В ответ тот замотал головой – не сообразишь, согласен или нет, а плоть уже не слушалась, вламываясь в тесное отверстие, и пришлось отдернуться, обхватить себя рукой. Акилле уперся лбом в собственный локоть, выгибаясь еще круче, и прохрипел:

– П-потом… я з-запомню, что… ты обещал! – и вскрикнул, едва Дженнардо, смочив член слюной, втолкнул головку внутрь. Заставляя себя сдерживаться, Дженнардо потянулся к соскам, перекатывая их в пальцах – набухшие, жесткие, – погладил живот, вслушиваясь в беспомощное поскуливание. Его любовник. Бояться поздно. Они связаны, как день – с ночью, убийца – с жертвой, и ад – с раем. Ну, терпи, Акилле, раз «потом»! Я отплачу тебе сторицей, а сейчас – хоть голос сорви, хоть сотри локти и колени до крови, стараясь вырваться и насладиться разом. Римлянин под ним вскидывал бедра, ерзал, хватаясь за ляжки Дженнардо, но его член наливался горячей сладостью под ласкающей рукой. Глядя, как плоть двигается между маленьких половинок, чувствуя, как сжимаются тугие стенки, Дженнардо и не подумал, что можно помедленней. Грубо обхватил тонкую талию, натянул на себя и задвигался резко и глубоко, заставляя приноравливаться. Акилле сильный, гибкий и упрямый – он выдержит. Он такой, каким и должен быть его любовник. И к черту Валентино ди Марко с ненужными карами, проклятьями и ложью! Их тела соприкасались с влажным звуком, от которого мутилось в голове, и Акилле спустил семя, впившись зубами себе в ладонь. Обмяк на столе, но Дженнардо удержал его, не давая сползти на пол, вставил так, что собственная мошонка терлась о влажный зад. Семя выплеснулось в подчинившееся ему тело – настолько остро и сильно, что даже много мгновений спустя он не мог заставить себя разжать хватку. Тягучее, душное, будто летний зной, время колыхалось меж ними, а Акилле прижимался к нему, елозил ягодицами, сильно сжимая их. Не потрудившись проглотить довольный стон, Дженнардо все же поставил его на ноги, и они стояли, пошатываясь, шепча в пересохшие губы друг друга:

– Значит, только со мной тебе захотелось испытать мужскую любовь?..
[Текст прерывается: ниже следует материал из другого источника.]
MNXR116745: RXN-11158.c

Reaction: menaquinol-9 + Acceptor = menaquinone-9 + a reduced two electron carrier
Not balanced or not checked.
Compounds:
- menaquinol-9 (MNXM12234; chebi:84541), C56H82O2, charge 0, SMILES CC(C)=CCC/C(C)=C/CC/C(C)=C/CC/C(C)=C/CC/C(C)=C/CC/C(C)=C/CC/C(C)=C/CC/C(C)=C/CC/C(C)=C/CC1=C(C)C(O)=C2C=CC=CC2=C1O
- Acceptor (MNXM8975; keggC:C00028)
- menaquinone-9 (MNXM1368730; chebi:44147), C56H80O2, charge 0, SMILES CC(C)=CCC/C(C)=C/CC/C(C)=C/CC/C(C)=C/CC/C(C)=C/CC/C(C)=C/CC/C(C)=C/CC/C(C)=C/CC/C(C)=C/CC1=C(C)C(=O)C2=C(C=CC=C2)C1=O
- a reduced two electron carrier (MNXM36; metacycM:Donor-H2), H4*, charge 0, SMILES [H][*]([H])([H])[H]

The same reaction in each source database:
- MetaCyc RXN-11158: menaquinol-9 + an oxidized electron carrier => menaquinone-9 + a reduced two electron carrier
- ModelSEED rxn21444 (RXN-11158.c): Acceptor + MKH2-9 = MK-9 + Donor-H2
- H+ + NADH + But-2-enoyl-[acyl-carrier protein] → NAD+ + Butyryl-ACP (n-C4:0ACP) in the cytoplasm. enoyl-[acyl-carrier-protein] reductase (NADH) (n-C4:0) (EC 1.3.1.9), encoded by SCO1814.
- H+ + Malonyl-[acyl-carrier protein] + Butyryl-ACP (n-C4:0ACP) → CO2 + 3-Oxohexanoyl-[acyl-carrier protein] + acyl carrier protein in the cytoplasm. 3-oxoacyl-[acyl-carrier-protein] synthase (n-C6:0) (EC 2.3.1.41), encoded by SCO0548 or (SCO2390 or SCO1266).
- NADPH + H+ + 3-Oxohexanoyl-[acyl-carrier protein] ⇌ NADP+ + (R)-3-Hydroxyhexanoyl-[acyl-carrier protein] in the cytoplasm. 3-oxoacyl-[acyl-carrier-protein] reductase (n-C6:0) (EC 1.1.1.100), encoded by SCO1815 or SCO1345 or SCO1346 or SCO4501 or SCO1831 or SCO4681 or SCO0330.
- (R)-3-Hydroxyhexanoyl-[acyl-carrier protein] → H2O + trans-Hex-2-enoyl-[acyl-carrier protein] in the cytoplasm. 3-hydroxyacyl-[acyl-carrier-protein] dehydratase (n-C6:0) (EC 4.2.1.58), no gene assigned.
- H+ + NADH + trans-Hex-2-enoyl-[acyl-carrier protein] → NAD+ + Hexanoyl-ACP (n-C6:0ACP) in the cytoplasm. enoyl-[acyl-carrier-protein] reductase (NADH) (n-C6:0) (EC 1.3.1.9), encoded by SCO1814.
- H+ + Malonyl-[acyl-carrier protein] + Hexanoyl-ACP (n-C6:0ACP) → CO2 + 3-Oxooctanoyl-[acyl-carrier protein] + acyl carrier protein in the cytoplasm. 3-oxoacyl-[acyl-carrier-protein] synthase (n-C8:0) (EC 2.3.1.41), encoded by SCO0548 or (SCO2390 or SCO1266).
- NADPH + H+ + 3-Oxooctanoyl-[acyl-carrier protein] ⇌ NADP+ + (R)-3-Hydroxyoctanoyl-[acyl-carrier protein] in the cytoplasm. 3-oxoacyl-[acyl-carrier-protein] reductase (n-C8:0) (EC 1.1.1.100), encoded by SCO1815 or SCO1345 or SCO1346 or SCO4501 or SCO1831 or SCO4681 or SCO0330.
- (R)-3-Hydroxyoctanoyl-[acyl-carrier protein] → H2O + trans-Oct-2-enoyl-[acyl-carrier protein] in the cytoplasm. 3-hydroxyacyl-[acyl-carrier-protein] dehydratase (n-C8:0) (EC 4.2.1.58), no gene assigned.
- H+ + NADH + trans-Oct-2-enoyl-[acyl-carrier protein] → NAD+ + Octanoyl-ACP (n-C8:0ACP) in the cytoplasm. enoyl-[acyl-carrier-protein] reductase (NADH) (n-C8:0) (EC 1.3.1.9), encoded by SCO1814.
- H+ + Malonyl-[acyl-carrier protein] + Octanoyl-ACP (n-C8:0ACP) → CO2 + 3-Oxodecanoyl-[acyl-carrier protein] + acyl carrier protein in the cytoplasm. 3-oxoacyl-[acyl-carrier-protein] synthase (n-C10:0) (EC 2.3.1.41), encoded by SCO0548 or (SCO2390 or SCO1266).
- NADPH + H+ + 3-Oxodecanoyl-[acyl-carrier protein] ⇌ NADP+ + (R)-3-Hydroxydecanoyl-[acyl-carrier protein] in the cytoplasm. 3-oxoacyl-[acyl-carrier-protein] reductase (n-C10:0) (EC 1.1.1.100), encoded by SCO1815 or SCO1345 or SCO1346 or SCO4501 or SCO1831 or SCO4681 or SCO0330.
- (R)-3-Hydroxydecanoyl-[acyl-carrier protein] → H2O + trans-Dec-2-enoyl-[acyl-carrier protein] in the cytoplasm. 3-hydroxyacyl-[acyl-carrier-protein] dehydratase (n-C10:0) (EC 4.2.1.58), no gene assigned.
- H+ + NADH + trans-Dec-2-enoyl-[acyl-carrier protein] → NAD+ + Decanoyl-ACP (n-C10:0ACP) in the cytoplasm. enoyl-[acyl-carrier-protein] reductase (NADH) (n-C10:0) (EC 1.3.1.9), encoded by SCO1814.
- H+ + Malonyl-[acyl-carrier protein] + Decanoyl-ACP (n-C10:0ACP) → CO2 + 3-Oxododecanoyl-[acyl-carrier protein] + acyl carrier protein in the cytoplasm. 3-oxoacyl-[acyl-carrier-protein] synthase (n-C12:0) (EC 2.3.1.41), encoded by SCO0548 or (SCO2390 or SCO1266).
- NADPH + H+ + 3-Oxododecanoyl-[acyl-carrier protein] ⇌ NADP+ + (R)-3-Hydroxydodecanoyl-[acyl-carrier protein] in the cytoplasm. 3-oxoacyl-[acyl-carrier-protein] reductase (n-C12:0) (EC 1.1.1.100), encoded by SCO1815 or SCO1345 or SCO1346 or SCO4501 or SCO1831 or SCO4681 or SCO0330.
- (R)-3-Hydroxydodecanoyl-[acyl-carrier protein] → H2O + trans-Dodec-2-enoyl-[acyl-carrier protein] in the cytoplasm. 3-hydroxyacyl-[acyl-carrier-protein] dehydratase (n-C12:0) (EC 4.2.1.58), no gene assigned.
- H+ + NADH + trans-Dodec-2-enoyl-[acyl-carrier protein] → NAD+ + Dodecanoyl-ACP (n-C12:0ACP) in the cytoplasm. enoyl-[acyl-carrier-protein] reductase (NADH) (n-C12:0) (EC 1.3.1.9), encoded by SCO1814.
- H+ + Malonyl-[acyl-carrier protein] + Dodecanoyl-ACP (n-C12:0ACP) → CO2 + 3-Oxotetradecanoyl-[acyl-carrier protein] + acyl carrier protein in the cytoplasm. 3-oxoacyl-[acyl-carrier-protein] synthase (n-C14:0) (EC 2.3.1.41), encoded by SCO0548 or (SCO2390 or SCO1266).
- NADPH + H+ + 3-Oxotetradecanoyl-[acyl-carrier protein] ⇌ NADP+ + (R)-3-Hydroxytetradecanoyl-[acyl-carrier protein] in the cytoplasm. 3-oxoacyl-[acyl-carrier-protein] reductase (n-C14:0) (EC 1.1.1.100), encoded by SCO1815 or SCO1345 or SCO1346 or SCO4501 or SCO1831 or SCO4681 or SCO0330.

– А тебе льстит мой выбор?

– Льстил бы, окажись ты способен повторить сегодня…

– Ну, сейчас я тебя, наконец, заставлю молчать, Рино!

Расплата оказалась столь упоительной, что даже мысли о протесте не возникло. Допив граппу и перебравшись на постель, они забыли о будущем и о прошлом – пусть кто-нибудь другой считает свои грехи в звездной ночи. Сожаление и раскаянье – спутники одиночества, а они были вместе, ну, если не считать Марии на стене. Дженнардо полагал, что Дева давно уж отвернулась. А впрочем, пока Акилле счастлив, ему наплевать. Безумие и опустошенность исчезли с юного лица – ему достаточно. Спокойно и с радостным предвкушением Дженнардо улегся на спину, раздвинув колени – пусть мстит вдоволь! Но римлянин начал с иного. Встав на колени в изголовье кровати, он крепко обхватил затылок Дженнардо и настойчиво ткнулся членом прямо в губы. Собираясь произнести очередную колкость, тот был вынужден принять тугую нежную плоть. Задержав дыхание, обнял губами, лаская и посасывая, а ладонь на затылке не давала ему отвернуться. Акилле качнул бедрами, вздохнул удовлетворенно и брал его в рот с таким же неистовством, с каким отдавался получасом раньше. И, хотя губы и подбородок онемели от усилий и давящих толчков, Дженнардо проглотил все до капли. Понял глаза и увидел торжествующую улыбку. Акилле повалился рядом, спрятал свои овалы под потемневшими веками, рот выгнулся тугим луком. Притянул Дженнардо к себе, заставил наклониться и широкими движениями языка слизал собственное семя с его губ. Ощупывал плечи, точно наслаждаясь перекатывающимися под кожей буграми мускулов, жестко надавливая, гладил спину. Слегка сдвинулся под любовником и накрыл ладонями ягодицы. И неожиданно больно и звонко шлепнул раскрытой ладонью.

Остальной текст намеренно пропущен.